Friday 31 August 2018 10:14 am

Whatever happened to Fitbug? Cash shell Kin Group to put ad tech firm Bidstack on Aim

The remains of the ill-fated company Fitbug are to becomes a video game advertising company through a reverse takeover.

Aim-listed Kin Group, which was formerly known as Fitbug, today announced the proposed acquisition of Bidstack, a technology company which inserts native advertising into video games, for £6.8m.

It has also conditionally raised around £3.5m through a placing by Peterhouse Capital which will provide working capital to finance the growth of the enlarged group.

Fitbug was at one point worth almost £300m in 2014, but it failed to keep up with competitors Apple and Fitbit. Last year it went into administration and was later sold for just £50,000 to an Australian investment group.

The company then became a cash shell, a dormant company listed on Aim with money on the balance sheet but no trading operations.

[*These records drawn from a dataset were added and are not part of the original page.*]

Pathway: Flagellar assembly - Lactobacillus mulieris
KEGG pathway lmul02040
Organism: Lactobacillus mulieris (Prokaryotes > Bacteria > Bacilli > Lactobacillus)
Only part of this genome's gene assignments is listed here.
Class: Cellular Processes > Cell motility

Genes:
rpoD (PUW59_04755): RNA polymerase primary sigma factor [K03086]
MapMan bin: Cell cycle organisation > germline development > gamete fusion > gamete interaction factor (EC1)
Species: Oryza sativa ssp. japonica
Database: MapMan bin assignment (PLAZA 5.0)
Identifier: 13.7.2.4
Parent terms: is a Cell cycle organisation > germline development > gamete fusion

Genes assigned to this bin (2):
- LOC4349877 (egg cell-secreted protein 1.2)
- LOC4332540 (egg cell-secreted protein 1.3)
Step 32: SPPL2a/b cleaves TNF(1-76)
Equation: TNF(1-76) trimer [plasma membrane] => 3 TNF(52-76) [extracellular region] + 3 TNF(1-34) [plasma membrane]
Catalysed by: SPPL2A,SPPL2B [plasma membrane], aspartic endopeptidase activity, intramembrane cleaving (EC 3.4.23)
Where:
  TNF(1-76) trimer = complex of 3 TNF(1-76)
  SPPL2A,SPPL2B = any of SPPL2A, SPPL2B
PMID: 21896273, 16829952, 24099004, 16829951

Step 33: RACK1 binds IKKA:IKKB:NEMO
Equation: RACK1 + CHUK:IKBKB:IKBKG => IKKA:IKKB:NEMO:RACK1
Compartment: cytosol
Where:
  CHUK:IKBKB:IKBKG = complex of IKBKG, CHUK, IKBKB
  IKKA:IKKB:NEMO:RACK1 = complex of CHUK:IKBKB:IKBKG, RACK1
PMID: 24323043

Step 34: CHUK, IKBKB phosphorylate RIPK1 at S25
Equation: TNFα:TNFR1:TRADD:K63polyUb-RIPK1:BIRC2/3:p-S-CHUK:p-S-IKBKB:IKBKG [plasma membrane] + ATP [cytosol] => ADP [cytosol] + TNFα:TNFR1:TRADD:K63,Met1polyUb, p-S25-RIPK1:BIRC2/3:p-S-CHUK:p-S-IKBKB:IKBKG [plasma membrane]
Catalysed by: TNFα:TNFR1:TRADD:K63polyUb-RIPK1:BIRC2/3:p-S-CHUK:p-S-IKBKB:IKBKG [plasma membrane], protein serine/threonine kinase activity (active unit: IKBKG:p-S176,S180-CHUK:p-S177,S181-IKBKB) (EC 2.7.11.-)
Where:
  TNFα:TNFR1:TRADD:K63polyUb-RIPK1:BIRC2/3:p-S-CHUK:p-S-IKBKB:IKBKG = complex of TNF-alpha:TNFR1:TRADD:K63,M1polyUb-RIPK1:BIRC2,3,4:LUBAC:SPATA2:CYLD, IKBKG:p-S176,S180-CHUK:p-S177,S181-IKBKB
  TNFα:TNFR1:TRADD:K63,Met1polyUb, p-S25-RIPK1:BIRC2/3:p-S-CHUK:p-S-IKBKB:IKBKG = complex of 3 TRADD, CYLD:SPATA2:LUBAC, 3 TRAF2, TNF-α trimer:TNFR1 trimer, IKBKG:p-S176,S180-CHUK:p-S177,S181-IKBKB, BIRC2,3,4, phospho-RIPK1 {O-phospho-L-serine at 25, ubiquitinylated lysine at 627, ubiquitinylated lysine at 377}
PMID: 30467385, 35522161, 35625752, 31959328, 36171264, 26344099, 22017428, 30988283, 30420664

Step 35: TNFAIP3 (A20) ubiquitinates RIPK1 with K48-linked Ub chains
Equation: RIPK1-containg TNFR1 signaling complexes [plasma membrane] + K48polyUb [cytosol] => K48polyUb-RIPK1-containing TNFR1 complexes [plasma membrane]
Catalysed by: TAX1BP1:TNFAIP3 [cytosol], ubiquitin-protein transferase activity (EC 6.3.2.19)
Where:
  RIPK1-containg TNFR1 signaling complexes = any of TNF-α:TNFR1:TRADD:RIP1:TRAF2:BIRC2/3, TNF-α:TNFR1:TRADD:RIPK1:TRAF2, TNFalpha:TNFR1:TRADD:TRAF2:TRAF1:RIPK1
  TNFalpha:TNFR1:TRADD:TRAF2:TRAF1:RIPK1 = complex of 3 TRADD, Ghost homologue of TRAF1, RIPK1, 2 TRAF2, TNF-α trimer:TNFR1 trimer
  K48polyUb-RIPK1-containing TNFR1 complexes = complex of RIPK1-containg TNFR1 signaling complexes, K48polyUb
PMID: 23032186, 12167698, 20185725, 23602765, 22099304, 24246475, 15258597, 23032187, 24878851
Organism: Quercus lobata
Source: MapMan bin assignment (PLAZA 5.0)

Large subunit (1):
- QL06p021218

Small subunit (1):
LOC115969809

MapMan bin: Clade-specific metabolism > Brassicaceae > glucosinolate biosynthesis > methylthioalkylmalate isomerase heterodimer
Identifier: 30.1.1.3
Parent terms: is a Clade-specific metabolism > Brassicaceae > glucosinolate biosynthesis
Child terms with annotated genes: Clade-specific metabolism > Brassicaceae > glucosinolate biosynthesis > methylthioalkylmalate isomerase heterodimer > large subunit (1); Clade-specific metabolism > Brassicaceae > glucosinolate biosynthesis > methylthioalkylmalate isomerase heterodimer > small subunit (1)
Organism: [Enterobacter] lignolyticus SCF1. Proteins placed by automatic annotation (unreviewed entries).

Sub-pathway: UDP from UMP (UMPK route)
Step 1 of 1: UMP kinase (EC 2.7.4.22). Genes: pyrH (Entcl_3566, E3G910)
  UMP + ATP = UDP + ADP [RHEA:24400]

Sub-pathway: CTP from UDP
Step 2 of 2: CTP synthase (glutamine hydrolyzing) (EC 6.3.4.2). Genes: Entcl_2634 (E3GBC1)
  UTP + L-glutamine + ATP + H2O = CTP + L-glutamate + ADP + phosphate + 2 H(+) [RHEA:26426]
Step 2 of 2: CTP synthase (glutamine hydrolyzing) (EC 6.3.4.2). Genes: pyrG (Entcl_0934, E3G5S1)
  UTP + L-glutamine + ATP + H2O = CTP + L-glutamate + ADP + phosphate + 2 H(+) [RHEA:26426]
  L-glutamine + H2O = L-glutamate + NH4(+) [RHEA:15889]
  UTP + NH4(+) + ATP = CTP + ADP + phosphate + 2 H(+) [RHEA:16597]

Pathway: CTP biosynthesis via de novo pathway (pyrimidine metabolism) in [Enterobacter] lignolyticus SCF1.
CTP biosynthesis via de novo pathway in Chitinophaga silvatica

Class: Pyrimidine metabolism. Proteins placed by automatic annotation (unreviewed entries).

Sub-pathway: UDP from UMP (UMPK route)
Step 1 of 1: UMP kinase (EC 2.7.4.22). Genes: pyrH (DVR12_09645, A0A3E1YB38)
  UMP + ATP = UDP + ADP [RHEA:24400]

Sub-pathway: CTP from UDP
Step 2 of 2: CTP synthase (glutamine hydrolyzing) (EC 6.3.4.2). Genes: pyrG (DVR12_06160, A0A3E1YE13)
  UTP + L-glutamine + ATP + H2O = CTP + L-glutamate + ADP + phosphate + 2 H(+) [RHEA:26426]
  L-glutamine + H2O = L-glutamate + NH4(+) [RHEA:15889]
  UTP + NH4(+) + ATP = CTP + ADP + phosphate + 2 H(+) [RHEA:16597]
CTP biosynthesis via de novo pathway in Methyloligella halotolerans

Class: Pyrimidine metabolism. Proteins placed by automatic annotation (unreviewed entries).

Sub-pathway: UDP from UMP (UMPK route)
Step 1 of 1: UMP kinase (EC 2.7.4.22). Genes: pyrH (A7A08_00317, A0A1E2S227)
  UMP + ATP = UDP + ADP [RHEA:24400]

Sub-pathway: CTP from UDP
Step 2 of 2: CTP synthase (glutamine hydrolyzing) (EC 6.3.4.2). Genes: pyrG (A7A08_00289, A0A1E2S1U2)
  UTP + L-glutamine + ATP + H2O = CTP + L-glutamate + ADP + phosphate + 2 H(+) [RHEA:26426]
  UTP + NH4(+) + ATP = CTP + ADP + phosphate + 2 H(+) [RHEA:16597]
  L-glutamine + H2O = L-glutamate + NH4(+) [RHEA:15889]
CTP biosynthesis via de novo pathway in Aquirhabdus parva

Class: Pyrimidine metabolism. Proteins placed by automatic annotation (unreviewed entries).

Sub-pathway: UDP from UMP (UMPK route)
Step 1 of 1: UMP kinase (EC 2.7.4.22). Genes: pyrH (HYN46_08895, A0A345P6N4)
  UMP + ATP = UDP + ADP [RHEA:24400]

Sub-pathway: CTP from UDP
Step 2 of 2: CTP synthase (glutamine hydrolyzing) (EC 6.3.4.2). Genes: pyrG (HYN46_04530, A0A345P4H0)
  UTP + L-glutamine + ATP + H2O = CTP + L-glutamate + ADP + phosphate + 2 H(+) [RHEA:26426]
  L-glutamine + H2O = L-glutamate + NH4(+) [RHEA:15889]
  UTP + NH4(+) + ATP = CTP + ADP + phosphate + 2 H(+) [RHEA:16597]
CTP biosynthesis via de novo pathway in Cryobacterium psychrophilum

Class: Pyrimidine metabolism. Proteins placed by automatic annotation (unreviewed entries).

Sub-pathway: UDP from UMP (UMPK route)
Step 1 of 1: UMP kinase (EC 2.7.4.22). Genes: pyrH (E3T53_09755, A0A4Y8KLM5)
  UMP + ATP = UDP + ADP [RHEA:24400]

Sub-pathway: CTP from UDP
Step 2 of 2: CTP synthase (glutamine hydrolyzing) (EC 6.3.4.2). Genes: pyrG (E3T53_03340, A0A4Y8KTU0)
  UTP + L-glutamine + ATP + H2O = CTP + L-glutamate + ADP + phosphate + 2 H(+) [RHEA:26426]
  L-glutamine + H2O = L-glutamate + NH4(+) [RHEA:15889]
  UTP + NH4(+) + ATP = CTP + ADP + phosphate + 2 H(+) [RHEA:16597]
Organism: Corynebacterium imitans. Proteins placed by automatic annotation (unreviewed entries).

Sub-pathway: UDP from UMP (UMPK route)
Step 1 of 1: UMP kinase (EC 2.7.4.22). Genes: pyrH (CIMIT_07725, A0A076NNG6)
  UMP + ATP = UDP + ADP [RHEA:24400]

Pathway: CTP biosynthesis via de novo pathway (pyrimidine metabolism) in Corynebacterium imitans.
Organism: Actibacterium naphthalenivorans. Proteins placed by automatic annotation (unreviewed entries).

Sub-pathway: UDP from UMP (UMPK route)
Step 1 of 1: UMP kinase (EC 2.7.4.22). Genes: pyrH (GGR17_001932, A0A840CB79)
  UMP + ATP = UDP + ADP [RHEA:24400]

Sub-pathway: CTP from UDP
Step 2 of 2: CTP synthase (glutamine hydrolyzing) (EC 6.3.4.2). Genes: pyrG (GGR17_002817, A0A840CC99)
  UTP + L-glutamine + ATP + H2O = CTP + L-glutamate + ADP + phosphate + 2 H(+) [RHEA:26426]
  L-glutamine + H2O = L-glutamate + NH4(+) [RHEA:15889]
  UTP + NH4(+) + ATP = CTP + ADP + phosphate + 2 H(+) [RHEA:16597]

Pathway: CTP biosynthesis via de novo pathway (pyrimidine metabolism) in Actibacterium naphthalenivorans.
CTP biosynthesis via de novo pathway in Psychroflexus torquis ATCC 700755

Class: Pyrimidine metabolism. Proteins placed by automatic annotation (unreviewed entries).

Sub-pathway: UDP from UMP (UMPK route)
Step 1 of 1: UMP kinase (EC 2.7.4.22). Genes: pyrH (P700755_002315, K4IFD2)
  UMP + ATP = UDP + ADP [RHEA:24400]

Sub-pathway: CTP from UDP
Step 2 of 2: CTP synthase (glutamine hydrolyzing) (EC 6.3.4.2). Genes: pyrG (P700755_003099, K4IHD2)
  UTP + L-glutamine + ATP + H2O = CTP + L-glutamate + ADP + phosphate + 2 H(+) [RHEA:26426]
  UTP + NH4(+) + ATP = CTP + ADP + phosphate + 2 H(+) [RHEA:16597]
  L-glutamine + H2O = L-glutamate + NH4(+) [RHEA:15889]
Nucleocytoplasmic transport - Hermetia illucens (black soldier fly)
KEGG pathway his03013
Organism: Hermetia illucens (black soldier fly) (Eukaryotes > Animals > Insects > Diptera)
Class: Genetic Information Processing > Translation

[Genes]
* 119657289: aladin [K14320]
* Dbp80 (119649314): DEAD-box helicase Dbp80 [K18655; EC 5.6.2.7]
* Rae1 (119655634): mRNA export factor [K14298]
* Nup98-96 (119652949): nuclear pore complex protein Nup98-Nup96 [K14297]
* mbo (119653458): nuclear pore complex protein Nup88 [K14318]
* RanGAP (119652879): ran GTPase-activating protein [K14319]
* lwr (119657890): SUMO-conjugating enzyme UBC9-B [K10577]
* Sumo (119657508): small ubiquitin-related modifier 3 isoform X1 [K12160]
* Nup160 (119657667): nuclear pore complex protein Nup160 homolog [K14303]
* Nup75 (119655885): nuclear pore complex protein Nup75 [K14304]
* Sec13 (119656535): protein SEC13 homolog [K14004]
* Nup107 (119653239): nuclear pore complex protein Nup107 [K14301]
* Nup133 (119652669): nuclear pore complex protein Nup133 [K14300]
* Nup44A (119646416): nucleoporin seh1 [K14299]
* Nup37 (119654789): nucleoporin Nup37 [K14302]
* Nup62 (119659038): nuclear pore glycoprotein p62 isoform X1 [K14306]
* Nup58 (119650812): nuclear pore complex protein Nup58 [K14307]
* Nup54 (119646736): probable nucleoporin Nup54 [K14308]
* Nup205 (119657658): nuclear pore complex protein Nup205 [K14310]
* Nup188 (119646146): nucleoporin Nup188 [K14311]
* Nup154 (119652542): nuclear pore complex protein Nup154 isoform X1 [K14312]
* 119657382: nuclear pore complex protein Nup93-1-like [K14309]
* Nup35 (119656517): nucleoporin Nup35 [K14313]
* Gp210 (119661259): nuclear pore membrane glycoprotein 210 [K14314]
* Kr-h2 (119651213): Krueppel homolog 2 [K20724]
* Mgtor (119653414): nucleoprotein TPR isoform X1 [K09291]
* Pen (119652815): importin subunit alpha [K15043]
* Kap-alpha3 (119654231): importin subunit alpha-3 [K23583]
* Kap-alpha1 (119648732): LOW QUALITY PROTEIN: importin subunit alpha-7 [K15042]
* Fs(2)Ket (119650246): importin subunit beta [K14293]
* Tnpo (119647791): transportin-1 isoform X1 [K18752]
* Tnpo-SR (119656446): transportin-3 [K15436]
* 119647631: importin-4-like [K20221]
* Karybeta3 (119658609): importin-5 [K20222]
* msk (119648107): importin-7 [K20223]
* Ipo9 (119659518): importin-9 isoform X1 [K20224]
* Impbeta11 (119646479): importin-11 [K25201]
* cdm (119659784): importin-13 [K25202]
* emb (119650575): exportin-1 [K14290]
* Cse1 (119653901): exportin-2 [K18423]
* Ranbp21 (119654955): exportin-5 isoform X1 [K14289]
* ebo (119657407): exportin-6-A [K25204]
* Ranbp16 (119657721): ran-binding protein 16 [K18460]
* Ran (119647208): GTP-binding nuclear protein Ran [K07936]
* eEF1alpha2 (119660125): elongation factor 1-alpha 2 [K03231]
* eEF1alpha1 (119661743): elongation factor 1-alpha 1 [K03231]
* Phax (119658655): phosphorylated adapter RNA export protein [K14291]
* Cbp80 (119653762): nuclear cap-binding protein subunit 1 [K12882]
* Cbp20 (119659398): nuclear cap-binding protein subunit 2 [K12883]
* Nmd3 (119658252): 60S ribosomal export protein NMD3 [K07562]
* tsu (119656866): RNA-binding protein 8A [K12876]
* mago (119654502): protein mago nashi [K12877]
* 119651137: eukaryotic initiation factor 4A-III-like [K13025; EC 5.6.2.7]
* 119651138: eukaryotic initiation factor 4A-III [K13025; EC 5.6.2.7]
* Bin1 (119658866): histone deacetylase complex subunit SAP18 [K14324]
* Ref1 (119658179): aly/REF export factor 2 [K12881]
* Upf1 (119653714): regulator of nonsense transcripts 1 homolog [K14326; EC 5.6.2.5, 5.6.2.3]
* Upf2 (119657542): regulator of nonsense transcripts 2 [K14327]
* sbr (119653659): nuclear RNA export factor 1 [K14284]
* Nxt1 (119653577): NTF2-related export protein [K14285]
* Hel25E (119657346): ATP-dependent RNA helicase WM6 [K12812; EC 5.6.2.7]
* Pym (119649772): partner of Y14 and mago [K14294]
* Hpr1 (119651161): THO complex subunit 1 [K12878]
* tho2 (119651923): THO complex subunit 2 isoform X1 [K12879]
* thoc6 (119648124): THO complex subunit 6 [K13175]
* thoc7 (119655360): THO complex subunit 7 homolog [K13176]
* tex (119651471): THO complex subunit 3 [K12880]
Organism: Chenopodium quinoa
Source: MapMan bin assignment (PLAZA 5.0)

Genes assigned to this bin (4):
- AUR62008185
- AUR62028765
- AUR62035397
- LOC110685472 (LRR receptor-like serine/threonine-protein kinase GSO1)

MapMan bin: Phytohormone action > signalling peptides > NCRP (non-cysteine-rich-peptide) category > CIF-peptide activity > CIF/TWS1-peptide receptor (GSO)
Identifier: 11.10.1.4.3
Parent terms: is a Phytohormone action > signalling peptides > NCRP (non-cysteine-rich-peptide) category > CIF-peptide activity
One subsystem of KBase model GCF_000317025.1, a genome-scale metabolic model of Pleurocapsa sp. PCC 7327: 14 reactions and 17 genes.
The model file names no subsystems; reactions are grouped by the subsystem or pathway that their identifiers have in BiGG, VMH, KEGG or MetaCyc.

1. L-Aspartic acid:oxygen oxidoreductase (deaminating), EC 1.4.3.16, 1.4.3.2
   H2O + O2 + L-Aspartate => NH3 + H2O2 + Oxaloacetate  (cytosol)
   Genes: PLE7327_RS09360

2. L-Aspartate:2-oxoglutarate aminotransferase, EC 2.6.1.1
   2-Oxoglutarate + L-Aspartate <=> L-Glutamate + Oxaloacetate  (cytosol)
   Genes: PLE7327_RS02470 and PLE7327_RS18505 and PLE7327_RS02005

3. L-glutamine:D-fructose-6-phosphate isomerase (deaminating), EC 2.6.1.16
   L-Glutamine + D-fructose-6-phosphate <=> L-Glutamate + D-Glucosamine phosphate  (cytosol)
   Genes: PLE7327_RS16615

4. (S)-1-pyrroline-5-carboxylate:NAD+ oxidoreductase, EC 1.5.1.12
   2 H2O + NAD + 1-Pyrroline-5-carboxylate <=> NADH + L-Glutamate + H+  (cytosol)
   Genes: PLE7327_RS12960

5. L-Glutamate:ammonia ligase (ADP-forming), EC 6.3.1.2
   ATP + NH3 + L-Glutamate => ADP + Phosphate + L-Glutamine + H+  (cytosol)
   Genes: PLE7327_RS11370

6. L-Glutamine amidohydrolase, EC 3.5.1.2, 3.5.1.38, 6.3.5.4
   H2O + L-Glutamine => NH3 + L-Glutamate  (cytosol)
   Genes: PLE7327_RS05485

7. L-Glutamate:NADP+ oxidoreductase (deaminating), EC 1.4.1.3, 1.4.1.4
   H2O + NADP + L-Glutamate <=> NADPH + NH3 + 2-Oxoglutarate + H+  (cytosol)
   Genes: PLE7327_RS04530

8. L-Glutamate:NADP+ oxidoreductase (transaminating), EC 1.4.1.13
   NADP + 2 L-Glutamate <=> NADPH + 2-Oxoglutarate + L-Glutamine + H+  (cytosol)
   Genes: PLE7327_RS22305 and PLE7327_RS22325

9. L-Alanine:glyoxylate aminotransferase, EC 2.6.1.44
   L-Alanine + Glyoxalate <=> Pyruvate + Glycine  (cytosol)
   Genes: PLE7327_RS15070

10. L-Alanine:NAD+ oxidoreductase (deaminating), EC 1.4.1.1
   H2O + NAD + L-Alanine <=> NADH + NH3 + Pyruvate + H+  (cytosol)
   Genes: PLE7327_RS19925

11. Succinate-semialdehyde:NAD+ oxidoreductase, EC 1.2.1.16, 1.2.1.24
   H2O + NAD + 4-Oxobutanoate => NADH + Succinate + 2 H+  (cytosol)
   Genes: PLE7327_RS20400

12. L-Citrulline:L-aspartate ligase (AMP-forming), EC 6.3.4.5
   ATP + L-Aspartate + Citrulline <=> PPi + AMP + 2 H+ + L-Argininosuccinate  (cytosol)
   Genes: PLE7327_RS11850

13. 2-(Nomega-L-arginino)succinate arginine-lyase (fumarate-forming), EC 4.3.2.1
   L-Argininosuccinate <=> L-Arginine + Fumarate  (cytosol)
   Genes: PLE7327_RS13005 and PLE7327_RS14650

14. L-Aspartate:ammonia ligase (AMP-forming), EC 6.3.1.1, 6.3.5.4
   ATP + NH3 + L-Aspartate => PPi + AMP + 2 H+ + L-Asparagine  (cytosol)

Genes: PLE7327_RS09360, PLE7327_RS13005, PLE7327_RS14650, PLE7327_RS15070, PLE7327_RS16615, PLE7327_RS12960, PLE7327_RS20400, PLE7327_RS11370, PLE7327_RS05485, PLE7327_RS04530, PLE7327_RS19925, PLE7327_RS02470, PLE7327_RS18505, PLE7327_RS02005, PLE7327_RS11850, PLE7327_RS22305, PLE7327_RS22325

Subsystem: Alanine, aspartate and glutamate metabolism
Organism: Setaria viridis
Source: MapMan bin assignment (PLAZA 5.0)

Genes assigned to this bin (4):
LOC117836630 LOC117838818 LOC117833570 LOC117841697

MapMan bin: Lipid metabolism > lipid degradation > phospholipase activities > phospholipase A2 activities > phospholipase A2 (sPLA2)
Identifier: 5.7.2.2.1
Parent terms: is a Lipid metabolism > lipid degradation > phospholipase activities > phospholipase A2 activities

Read more: Takeover battle heats up as Pebblebrook offer tempts LaSalle

Today's acquisition will put Bidstack, which was founded in 2015, on the junior market. Its founders James Draper and Francesco Petruzzelli will join the board as chief executive and chief technology officer respectively.

Bidstack already has a relationship with Sega, and can use its technology to insert relevant adverts onto the stands in the popular game Football Manager.

Donald Stewart, chairman of Kin Group, said: "Ad tech is an exciting, new and growing sector. bidstack's technology, in-depth knowledge of the market and existing relationships (including Sega), combined with its first mover advantage, positions the business well to become a market leader in native advertising in the global video games sector.